[Extracted information Boundary: Start]
L-valine biosynthesis in an organism or community that the file does not name
Subsystem of B_producta (DriesClose/Validation-PaRMMoSaHN), a genome-scale metabolic model of an organism or community that the file does not name. It holds 21 reactions and 8 genes.

reaction | equation | compartment | EC | gene rule | PMID
L-Leucine:2-oxoglutarate aminotransferase | 2-Oxoglutarate + L-Leucine <=> L-Glutamate + 4MOP | cytosol | 2.6.1.42 | OCPOBL_25670 | -
L-Valine:2-oxoglutarate aminotransferase | 2-Oxoglutarate + L-Valine <=> L-Glutamate + 3-Methyl-2-oxobutanoate | cytosol | 2.6.1.42 | OCPOBL_25670 | -
L-Isoleucine:2-oxoglutarate aminotransferase | 2-Oxoglutarate + L-Isoleucine <=> L-Glutamate + 3MOP | cytosol | 2.6.1.42 | OCPOBL_25670 | -
(R)-2,3-Dihydroxy-3-methylbutanoate:NADP+ oxidoreductase (isomerizing) | NADP + (2R)-2,3-dihydroxy-3-methylbutanoate <=> H+ + NADPH + (2S)-2-hydroxy-2-methyl-3-oxobutanoate | cytosol | 1.1.1.86, 1.1.1.89 | OCPOBL_09750 | -
(S)-2-Acetolactate pyruvate-lyase (carboxylating) | TPP + (2S)-2-hydroxy-2-methyl-3-oxobutanoate <=> Pyruvate + 2-Hydroxyethyl-ThPP | cytosol | 2.2.1.6, 4.1.3.18 | OCPOBL_03995 or OCPOBL_27655 | -
pyruvate:pyruvate acetaldehydetransferase (decarboxylating) | H+ + 2 Pyruvate => CO2 + ALCTT | cytosol | 2.2.1.6, 4.1.3.18 | OCPOBL_03995 or OCPOBL_27655 | -
2-Acetolactate pyruvate-lyase (carboxylating) | ALCTT + TPP <=> Pyruvate + 2-Hydroxyethyl-ThPP | cytosol | 2.2.1.6, 4.1.3.18 | OCPOBL_03995 or OCPOBL_27655 | -
pyruvate:thiamin diphosphate acetaldehydetransferase (decarboxylating) | H+ + Pyruvate + TPP => CO2 + 2-Hydroxyethyl-ThPP | cytosol | 2.2.1.6, 4.1.3.18 | OCPOBL_03995 or OCPOBL_27655 | -
(S)-2-Aceto-2-hydroxybutanoate pyruvate-lyase (carboxylating) | 2-Hydroxyethyl-ThPP + 2-Oxobutyrate <=> TPP + 2-Aceto-2-hydroxybutanoate | cytosol | 2.2.1.6, 4.1.3.18 | OCPOBL_03995 or OCPOBL_27655 | -
(S)-2-Aceto-2-hydroxybutanoate:NADP+ oxidoreductase (isomerizing) | 2-Aceto-2-hydroxybutanoate <=> (R)-3-Hydroxy-3-methyl-2-oxopentanoate | cytosol | 1.1.1.86, 1.1.1.89 | OCPOBL_09750 | -
(R)-2,3-Dihydroxy-3-methylpentanoate:NADP+ oxidoreductase (isomerizing) | NADP + 2,3-Dihydroxy-3-methylvalerate <=> H+ + NADPH + (R)-3-Hydroxy-3-methyl-2-oxopentanoate | cytosol | 1.1.1.86, 1.1.1.89 | OCPOBL_09750 | -
ketol-acid reductoisomerase (2-Acetolactate) | H+ + NADPH + 2-Aceto-2-hydroxybutanoate <=> NADP + 2,3-Dihydroxy-3-methylvalerate | cytosol | 1.1.1.86, 1.1.1.89 | OCPOBL_09750 | -
(R)-2,3-Dihydroxy-3-methylpentanoate hydro-lyase | 2,3-Dihydroxy-3-methylvalerate => H2O + 3MOP | cytosol | 4.2.1.9 | OCPOBL_03990 or OCPOBL_16680 or OCPOBL_18315 or OCPOBL_24255 | -
dihydroxy-acid dehydratase (2,3-dihydroxy-3-methylpentanoate) | 2,3-Dihydroxy-3-methylvalerate => H2O + (R)-2-Oxo-3-methylpentanoate | cytosol | 4.2.1.9 | OCPOBL_03990 or OCPOBL_16680 or OCPOBL_18315 or OCPOBL_24255 | -
pyruvate:2-oxobutanoate acetaldehydetransferase (decarboxylating) | H+ + Pyruvate + 2-Oxobutyrate => CO2 + 2-Aceto-2-hydroxybutanoate | cytosol | 2.2.1.6, 4.1.3.18 | OCPOBL_03995 or OCPOBL_27655 | -
pyruvate:pyruvate acetaldehydetransferase (decarboxylating) | H+ + 2 Pyruvate => CO2 + (2S)-2-hydroxy-2-methyl-3-oxobutanoate | cytosol | 2.2.1.6, 4.1.3.18 | OCPOBL_03995 or OCPOBL_27655 | -
(S)-2-Acetolactate methylmutase | (2S)-2-hydroxy-2-methyl-3-oxobutanoate <=> 2-Oxo-3-hydroxyisovalerate | cytosol | 1.1.1.86, 1.1.1.89 | OCPOBL_09750 | -
(R)-2,3-Dihydroxy-3-methylbutanoate:NADP+ oxidoreductase (isomerizing) | NADP + 2,3-Dihydroxy-isovalerate <=> H+ + NADPH + 2-Oxo-3-hydroxyisovalerate | cytosol | 1.1.1.86, 1.1.1.89 | OCPOBL_09750 | -
2,3-Dihydroxy-3-methylbutanoate:NADP+ oxidoreductase (isomerizing) | H+ + ALCTT + NADPH => NADP + 2,3-Dihydroxy-isovalerate | cytosol | 1.1.1.86, 1.1.1.89 | OCPOBL_09750 | -
2,3-Dihydroxy-3-methylbutanoate hydro-lyase | 2,3-Dihydroxy-isovalerate => H2O + 3-Methyl-2-oxobutanoate | cytosol | 4.2.1.9 | OCPOBL_03990 or OCPOBL_16680 or OCPOBL_18315 or OCPOBL_24255 | -
(R)-2,3-Dihydroxy-3-methylbutanoate hydro-lyase | (2R)-2,3-dihydroxy-3-methylbutanoate => H2O + 3-Methyl-2-oxobutanoate | cytosol | 4.2.1.9 | OCPOBL_03990 or OCPOBL_16680 or OCPOBL_18315 or OCPOBL_24255 | -

Genes: OCPOBL_03995, OCPOBL_27655, OCPOBL_25670, OCPOBL_03990, OCPOBL_16680, OCPOBL_18315, OCPOBL_24255, OCPOBL_09750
[Extracted information Boundary: End]
_Work to complete_
Please return the data above exactly as given.

_Reply_
L-valine biosynthesis in an organism or community that the file does not name
Subsystem of B_producta (DriesClose/Validation-PaRMMoSaHN), a genome-scale metabolic model of an organism or community that the file does not name. It holds 21 reactions and 8 genes.

reaction | equation | compartment | EC | gene rule | PMID
L-Leucine:2-oxoglutarate aminotransferase | 2-Oxoglutarate + L-Leucine <=> L-Glutamate + 4MOP | cytosol | 2.6.1.42 | OCPOBL_25670 | -
L-Valine:2-oxoglutarate aminotransferase | 2-Oxoglutarate + L-Valine <=> L-Glutamate + 3-Methyl-2-oxobutanoate | cytosol | 2.6.1.42 | OCPOBL_25670 | -
L-Isoleucine:2-oxoglutarate aminotransferase | 2-Oxoglutarate + L-Isoleucine <=> L-Glutamate + 3MOP | cytosol | 2.6.1.42 | OCPOBL_25670 | -
(R)-2,3-Dihydroxy-3-methylbutanoate:NADP+ oxidoreductase (isomerizing) | NADP + (2R)-2,3-dihydroxy-3-methylbutanoate <=> H+ + NADPH + (2S)-2-hydroxy-2-methyl-3-oxobutanoate | cytosol | 1.1.1.86, 1.1.1.89 | OCPOBL_09750 | -
(S)-2-Acetolactate pyruvate-lyase (carboxylating) | TPP + (2S)-2-hydroxy-2-methyl-3-oxobutanoate <=> Pyruvate + 2-Hydroxyethyl-ThPP | cytosol | 2.2.1.6, 4.1.3.18 | OCPOBL_03995 or OCPOBL_27655 | -
pyruvate:pyruvate acetaldehydetransferase (decarboxylating) | H+ + 2 Pyruvate => CO2 + ALCTT | cytosol | 2.2.1.6, 4.1.3.18 | OCPOBL_03995 or OCPOBL_27655 | -
2-Acetolactate pyruvate-lyase (carboxylating) | ALCTT + TPP <=> Pyruvate + 2-Hydroxyethyl-ThPP | cytosol | 2.2.1.6, 4.1.3.18 | OCPOBL_03995 or OCPOBL_27655 | -
pyruvate:thiamin diphosphate acetaldehydetransferase (decarboxylating) | H+ + Pyruvate + TPP => CO2 + 2-Hydroxyethyl-ThPP | cytosol | 2.2.1.6, 4.1.3.18 | OCPOBL_03995 or OCPOBL_27655 | -
(S)-2-Aceto-2-hydroxybutanoate pyruvate-lyase (carboxylating) | 2-Hydroxyethyl-ThPP + 2-Oxobutyrate <=> TPP + 2-Aceto-2-hydroxybutanoate | cytosol | 2.2.1.6, 4.1.3.18 | OCPOBL_03995 or OCPOBL_27655 | -
(S)-2-Aceto-2-hydroxybutanoate:NADP+ oxidoreductase (isomerizing) | 2-Aceto-2-hydroxybutanoate <=> (R)-3-Hydroxy-3-methyl-2-oxopentanoate | cytosol | 1.1.1.86, 1.1.1.89 | OCPOBL_09750 | -
(R)-2,3-Dihydroxy-3-methylpentanoate:NADP+ oxidoreductase (isomerizing) | NADP + 2,3-Dihydroxy-3-methylvalerate <=> H+ + NADPH + (R)-3-Hydroxy-3-methyl-2-oxopentanoate | cytosol | 1.1.1.86, 1.1.1.89 | OCPOBL_09750 | -
ketol-acid reductoisomerase (2-Acetolactate) | H+ + NADPH + 2-Aceto-2-hydroxybutanoate <=> NADP + 2,3-Dihydroxy-3-methylvalerate | cytosol | 1.1.1.86, 1.1.1.89 | OCPOBL_09750 | -
(R)-2,3-Dihydroxy-3-methylpentanoate hydro-lyase | 2,3-Dihydroxy-3-methylvalerate => H2O + 3MOP | cytosol | 4.2.1.9 | OCPOBL_03990 or OCPOBL_16680 or OCPOBL_18315 or OCPOBL_24255 | -
dihydroxy-acid dehydratase (2,3-dihydroxy-3-methylpentanoate) | 2,3-Dihydroxy-3-methylvalerate => H2O + (R)-2-Oxo-3-methylpentanoate | cytosol | 4.2.1.9 | OCPOBL_03990 or OCPOBL_16680 or OCPOBL_18315 or OCPOBL_24255 | -
pyruvate:2-oxobutanoate acetaldehydetransferase (decarboxylating) | H+ + Pyruvate + 2-Oxobutyrate => CO2 + 2-Aceto-2-hydroxybutanoate | cytosol | 2.2.1.6, 4.1.3.18 | OCPOBL_03995 or OCPOBL_27655 | -
pyruvate:pyruvate acetaldehydetransferase (decarboxylating) | H+ + 2 Pyruvate => CO2 + (2S)-2-hydroxy-2-methyl-3-oxobutanoate | cytosol | 2.2.1.6, 4.1.3.18 | OCPOBL_03995 or OCPOBL_27655 | -
(S)-2-Acetolactate methylmutase | (2S)-2-hydroxy-2-methyl-3-oxobutanoate <=> 2-Oxo-3-hydroxyisovalerate | cytosol | 1.1.1.86, 1.1.1.89 | OCPOBL_09750 | -
(R)-2,3-Dihydroxy-3-methylbutanoate:NADP+ oxidoreductase (isomerizing) | NADP + 2,3-Dihydroxy-isovalerate <=> H+ + NADPH + 2-Oxo-3-hydroxyisovalerate | cytosol | 1.1.1.86, 1.1.1.89 | OCPOBL_09750 | -
2,3-Dihydroxy-3-methylbutanoate:NADP+ oxidoreductase (isomerizing) | H+ + ALCTT + NADPH => NADP + 2,3-Dihydroxy-isovalerate | cytosol | 1.1.1.86, 1.1.1.89 | OCPOBL_09750 | -
2,3-Dihydroxy-3-methylbutanoate hydro-lyase | 2,3-Dihydroxy-isovalerate => H2O + 3-Methyl-2-oxobutanoate | cytosol | 4.2.1.9 | OCPOBL_03990 or OCPOBL_16680 or OCPOBL_18315 or OCPOBL_24255 | -
(R)-2,3-Dihydroxy-3-methylbutanoate hydro-lyase | (2R)-2,3-dihydroxy-3-methylbutanoate => H2O + 3-Methyl-2-oxobutanoate | cytosol | 4.2.1.9 | OCPOBL_03990 or OCPOBL_16680 or OCPOBL_18315 or OCPOBL_24255 | -

Genes: OCPOBL_03995, OCPOBL_27655, OCPOBL_25670, OCPOBL_03990, OCPOBL_16680, OCPOBL_18315, OCPOBL_24255, OCPOBL_09750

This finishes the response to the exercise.